If an emerging growth company, indicate by check mark if the registrant has elected not to use the extended transition period for complying with any new or revised financial accounting standards provided pursuant to Section 13(a) of the Exchange Act. ¨






 Item 8.01 Other Events.

As previously disclosed, in April 2017, Exterran Corporation (the “Company”) and its 100% owned subsidiaries, Exterran Energy Solutions, L.P. and EES Finance Corp. (together, the “Issuers”) entered into an Indenture with Wells Fargo Bank, National Association, as trustee, pursuant to which the Issuers issued $375.0 million aggregate principal amount of their 8.125% Senior Notes due 2025 (the “Original Notes”). The Original Notes were sold in a transaction exempt from registration under the Securities Act of 1933, as amended, and are guaranteed on a senior unsecured basis by the Company.

In connection with the anticipated filing of a Registration Statement on Form S-4 relating to an offer to exchange the Original Notes for notes with terms identical to those of the Original Notes (except that such notes will not be subject to restrictions on transfer or the payment of additional interest), the Company is filing this Current Report on Form 8-K to include the condensed consolidating financial information of the Company and the Issuers specified by Rule 3-10 of Regulation S-X in the Company’s consolidated and combined financial statements, and the notes thereto, originally filed on February 28, 2018 as part of the Company’s Annual Report on Form 10-K for the year ended December 31, 2017. The consolidated and combined financial statements, and the notes thereto, are set forth in Exhibit 99.1 to this Current Report on Form 8-K and replace and supersede those financial statements referenced in Part II, Item 8, and Part IV, Item 15, of the Company’s Annual Report on Form 10-K for the year ended December 31, 2017. Other than the addition of the condensed consolidating financial information of the Company and the Issuers specified by Rule 3-10 of Regulation S-X, no other changes to the Company’s previously issued financial statements have been made.
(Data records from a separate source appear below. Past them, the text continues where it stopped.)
Organism: Escherichia coli (strain K12 / MC4100 / BW2952)
Category: Metabolic
Propagated by homology from PW000936

## Summary
The metabolism of porphyrin begins with with glutamic acid being processed by an ATP-driven glutamyl-tRNA synthetase by interacting with hydrogen ion and tRNA(Glu), resulting in amo, pyrophosphate and L-glutamyl-tRNA(Glu) Glutamic acid. Glutamic acid can be obtained as a result of L-glutamate metabolism pathway, glutamate / aspartate : H+ symporter GltP, glutamate:sodium symporter or a glutamate / aspartate ABC transporter . L-glutamyl-tRNA(Glu) Glutamic acid interacts with a NADPH glutamyl-tRNA reductase resulting in a NADP, a tRNA(Glu) and a (S)-4-amino-5-oxopentanoate. This compound interacts with a glutamate-1-semialdehyde aminotransferase resulting a 5-aminolevulinic acid. This compound interacts with a porphobilinogen synthase resulting in a hydrogen ion, water and porphobilinogen. The latter compound interacts with water resulting in hydroxymethylbilane synthase resulting in ammonium, and hydroxymethylbilane. Hydroxymethylbilane can either be dehydrated to produce uroporphyrinogen I or interact with a uroporphyrinogen III synthase resulting in a water molecule and a uroporphyrinogen III. Uroporphyrinogen I interacts with hydrogen ion through a uroporphyrinogen decarboxylase resulting in a carbon dioxide and a coproporphyrinogen I Uroporphyrinogen III can be metabolized into precorrin by interacting with a S-adenosylmethionine through a siroheme synthase resulting in hydrogen ion, an s-adenosylhomocysteine and a precorrin-1. On the other hand, Uroporphyrinogen III interacts with hydrogen ion through a uroporphyrinogen decarboxylase resulting in a carbon dioxide and a Coproporphyrinogen III. Precorrin-1 reacts with a S-adenosylmethionine through a siroheme synthase resulting in a S-adenosylhomocysteine and a Precorrin-2. The latter compound is processed by a NAD dependent uroporphyrin III C-methyltransferase [multifunctional] resulting in a NADH and a sirohydrochlorin. This compound then interacts with Fe 2+ uroporphyrin III C-methyltransferase [multifunctional] resulting in a hydrogen ion and a siroheme. The siroheme is then processed in sulfur metabolism pathway. Uroporphyrinogen III can be processed in anaerobic or aerobic condition. Anaerobic: Uroporphyrinogen III interacts with an oxygen molecule, a hydrogen ion through a coproporphyrinogen III oxidase resulting in water, carbon dioxide and protoporphyrinogen IX. The latter compound then interacts with an 3 oxygen molecule through a protoporphyrinogen oxidase resulting in 3 hydrogen peroxide and a Protoporphyrin IX Aerobic: Uroporphyrinogen III reacts with S-adenosylmethionine through a coproporphyrinogen III dehydrogenase resulting in carbon dioxide, 5-deoxyadenosine, L-methionine and protoporphyrinogen IX. The latter compound interacts with a meanquinone through a protoporphyrinogen oxidase resulting in protoporphyrin IX. The protoporphyrin IX interacts with Fe 2+ through a ferrochelatase resulting in a hydrogen ion and a ferroheme b. The ferroheme b can either be incorporated into the oxidative phosphorylation as a cofactor of the enzymes involved in that pathway or it can interact with hydrogen peroxide through a catalase HPII resulting in a heme D. Heme D can then be incorporated into the oxidative phosphyrlation pathway as a cofactor of the enzymes involved in that pathway. Ferroheme b can also interact with water and a farnesyl pyrophosphate through a heme O synthase resulting in a release of pyrophosphate and heme O. Heme O is then incorporated into the Oxidative phosphorylation pathway.

Pathway: Porphyrin Metabolism (PW451338)
AGORA2 Campylobacter coli BIGS0003: CoA synthesis
Organism: Campylobacter coli BIGS0003
12 reactions and 11 genes.

- apoprotein + CoA => acyl carrier protein + H+ + adenosine 3,5-bismonophosphate(4-) in the cytosol. acyl-carrier protein synthase (EC 2.7.8.7), encoded by IC04_RS0104055.
- ATP + pantetheine <=> ADP + H+ + Pantetheine 4-phosphate in the cytosol. ATP:Pantothenate 4-Phosphotransferase (EC 2.7.1.33), encoded by 1247729.4.525_9.peg.
- ATP + H+ + Pantetheine 4-phosphate => Dephospho-CoA + Diphosphate in the cytosol. Phosphopantetheine Adenylyltransferase (Ec 2.7.7.3), encoded by 1247729.4.429_15.peg.
- ATP + Dephospho-CoA => ADP + CoA + H+ in the cytosol. Dephospho Coenzyme A Kinase (EC 2.7.1.24), encoded by 1247729.4.206_12.peg.
- 2-Dehydropantoate <=> 3-methyl-2-oxobutanoate + formaldehyde in the cytosol. 2 dehydropantoate formaldehyde lyase 3 methyl 2 oxobutanoate forming, encoded by IC04_RS0103510.
- 3-methyl-2-oxobutanoate + H2O + 5,10-Methylenetetrahydrofolate => 2-Dehydropantoate + 5,6,7,8-Tetrahydrofolate in the cytosol. 3-methyl-2-oxobutanoate hydroxymethyltransferase (EC 2.1.2.11), encoded by 1247729.4.616.peg.
- 2-Dehydropantoate + H+ + NADPH <=> NADP+ + (R)-Pantoate in the cytosol. 2 dehydropantoate 2 reductase (EC 1.1.1.169), encoded by IC04_RS0100555 or WP_020975023.1.
- beta-alanine + ATP + (R)-Pantoate => AMP + H+ + (R)-Pantothenate + Diphosphate in the cytosol. pantothenate synthase (EC 6.3.2.1), encoded by 1247729.4.617.peg.
- ATP + (R)-Pantothenate => D-4-Phosphopantothenate + ADP + H+ in the cytosol. Pantothenate Kinase (EC 2.7.1.33), encoded by 1247729.4.525_9.peg.
- D-4-Phosphopantothenate + ATP + L-cysteine => N-((R)-4-Phosphopantothenoyl)-L-cysteine + AMP + H+ + Diphosphate in the cytosol. Phosphopantothenate-Cysteine Ligase (EC 6.3.2.-, 6.3.2.5), encoded by IC04_RS0103795.
- N-((R)-4-Phosphopantothenoyl)-L-cysteine + H+ => CO2 + Pantetheine 4-phosphate in the cytosol. Phosphopantothenoylcysteine Decarboxylase (EC 4.1.1.36), encoded by 1247729.4.723.peg.
- D-4-Phosphopantothenate + CTP + L-cysteine => N-((R)-4-Phosphopantothenoyl)-L-cysteine + CMP + H+ + Diphosphate in the cytosol. (R)-4-Phosphopantothenate:L-Cysteine Ligase Ec:6.3.2.5, encoded by 1247729.4.723.peg.
Amino sugar and nucleotide sugar metabolism in Helicobacter pylori 26695
Subsystem of Helicobacter pylori 26695 SEED model (ModelSEED/ProjectNotebooks), a genome-scale metabolic model of Helicobacter pylori 26695. It holds 5 reactions and 4 genes.
The model file names no subsystems; reactions are grouped by the subsystem or pathway that their identifiers have in BiGG, VMH, KEGG or MetaCyc.

1. Acetyl-CoA:D-glucosamine-1-phosphate N-acetyltransferase (rxn03638), EC 2.3.1.157
   Acetyl-CoA + D-Glucosamine1-phosphate → CoA + H+ + N-Acetyl-D-glucosamine1-phosphate  (cytosol)
   Genes: peg.675

2. UTP:N-acetyl-alpha-D-glucosamine-1-phosphate uridylyltransferase (rxn00293), EC 2.7.7.23
   UTP + N-Acetyl-D-glucosamine1-phosphate → PPi + UDP-N-acetylglucosamine  (cytosol)
   Genes: peg.675

3. Phosphoenolpyruvate:UDP-N-acetyl-D-glucosamine (rxn00461), EC 2.5.1.7
   UDP-N-acetylglucosamine + Phosphoenolpyruvate → Phosphate + H+ + UDP-N-acetylglucosamine enolpyruvate  (cytosol)
   Genes: peg.640

4. UDP-N-acetylmuramate:NADP+ oxidoreductase (rxn02285), EC 1.1.1.158
   NADPH + H+ + UDP-N-acetylglucosamine enolpyruvate → NADP + UDP-MurNAc  (cytosol)
   Genes: peg.1405

5. D-Glucosamine 1-phosphate 1,6-phosphomutase (rxn01485), EC 5.4.2.10
   D-Glucosamine1-phosphate ⇌ D-Glucosamine phosphate  (cytosol)
   Genes: peg.73
One subsystem of 84110.0 (lanl/friendlyNets), a genome-scale metabolic model of Slackia heliotrinireducens: 13 reactions and 14 genes.
The model file names no subsystems; reactions are grouped by the subsystem or pathway that their identifiers have in BiGG, VMH, KEGG or MetaCyc.

1. L-Tyrosine:2-oxoglutarate aminotransferase, EC 2.6.1.1, 2.6.1.5, 2.6.1.57
   2-Oxoglutarate + L-Tyrosine <-> L-Glutamate + p-hydroxyphenylpyruvate  (cytosol)
   Genes: (VEG99128.1 and VEH01009.1) or VEG98690.1 or VEH03297.1 or VEG98690.1 or VEH03297.1 or VEG98746.1 or VEG99126.1 or VEH03493.1 or VEH03297.1 or VEG99627.1 or VEG99523.1 or VEH01626.1 or VEG98690.1

2. rxn03394, EC 1.14.13.-
   2-Octaprenylphenol + NADPH + O2 + H+ -> 2-Octaprenyl-6-hydroxyphenol + H2O + NADP  (cytosol)
   Genes: VEH01540.1

3. chorismate pyruvate-lyase (4-hydroxybenzoate-forming), EC 4.1.3.40
   Chorismate -> 4-Hydroxybenzoate + Pyruvate  (cytosol)

4. all-trans-octaprenyl-diphosphate:4-hydroxybenzoate 3-octaprenyltransferase, EC 2.5.1.-, 2.5.1.39
   4-Hydroxybenzoate + Farnesylfarnesylgeraniol -> 3-Octaprenyl-4-hydroxybenzoate + PPi + H+  (cytosol)

5. Chorismate hydroxymutase, EC 5.4.4.2, 5.4.99.6
   Chorismate -> Isochorismate  (cytosol)

6. 2-succinyl-5-enolpyruvyl-6-hydroxy-3-cyclohexene-1-carboxylate synthase, EC 2.2.1.9
   Isochorismate + 2-Oxoglutarate + H+ -> CO2 + 2-Succinyl-5-enolpyruvyl-6-hydroxy-3-cyclohexene-1-carboxylate  (cytosol)

7. 2-succinyl-6-hydroxy-2,4-cyclohexadiene-1-carboxylate synthase, EC 4.2.99.20
   2-Succinyl-5-enolpyruvyl-6-hydroxy-3-cyclohexene-1-carboxylate -> SHCHC + Pyruvate  (cytosol)

8. (1R,6R)-6-hydroxy-2-succinylcyclohexa-2,4-diene-1-carboxylate hydrolyase (2-succinylbenzoate-forming), EC 4.2.1.113
   SHCHC -> H2O + Succinylbenzoate  (cytosol)

9. O-Succinylbenzoate:CoA ligase (AMP-forming), EC 6.2.1.26
   Succinylbenzoate + ATP + CoA -> PPi + AMP + H+ + Succinylbenzoyl-CoA  (cytosol)
   Genes: VEG98913.1

10. 4-(2-carboxyphenyl)-4-oxobutanoyl-CoA dehydratase (cyclizing), EC 4.1.3.36
   H+ + Succinylbenzoyl-CoA -> 1,4-Dihydroxy-2-naphthoyl-CoA + H2O  (cytosol)
   Genes: VEG98914.1

11. rxn03396, EC 1.14.13.-
   2-Octaprenyl-6-methoxyphenol + NADPH + O2 -> H2O + NADP + H+ + 2-Octaprenyl-6-methoxy-1,4-benzoquinone  (cytosol)

12. rxn03397_c0, EC 2.1.1.201
   2-Octaprenyl-6-methoxy-1,4-benzoquinone + S-Adenosyl-L-methionine -> 2-Octaprenyl-3-methyl-6-methoxy-1,4-benzoquinone + S-Adenosyl-homocysteine + H+  (cytosol)
   Genes: VEG98659.1

13. 2-Octaprenyl-3-methyl-6-methoxy-1,4-benzoquinone ,NADPH2:oxygen oxidoreductase, EC 1.14.13.-
   NADPH + O2 + H+ + 2-Octaprenyl-3-methyl-6-methoxy-1,4-benzoquinone -> 2-Octaprenyl-3-methyl-5-hydroxy-6-methoxy-1,4-benzoquinone + H2O + NADP  (cytosol)

Genes: VEG98659.1, VEG99128.1, VEH01009.1, VEG98690.1, VEH03297.1, VEG98746.1, VEG99126.1, VEH03493.1, VEG99627.1, VEG99523.1, VEH01626.1, VEG98914.1, VEH01540.1, VEG98913.1

Subsystem: Ubiquinone and other terpenoid-quinone biosynthesis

 Item 9.01 Financial Statements and Exhibits.

(d) Exhibits.
 
 
 
Exhibit No.
 
Description
23.1
 
99.1
 
101.INS
 
XBRL Instance Document.
101.SCH
 
XBRL Taxonomy Extension Schema Document.
101.CAL
 
XBRL Extension Calculation Linkbase Document.
101.DEF
 
XBRL Taxonomy Extension Definition Linkbase Document.
101.LAB
 
XBRL Taxonomy Extension Labels Linkbase Document.
101.PRE
 
XBRL Taxonomy Extension Presentation Linkbase Document.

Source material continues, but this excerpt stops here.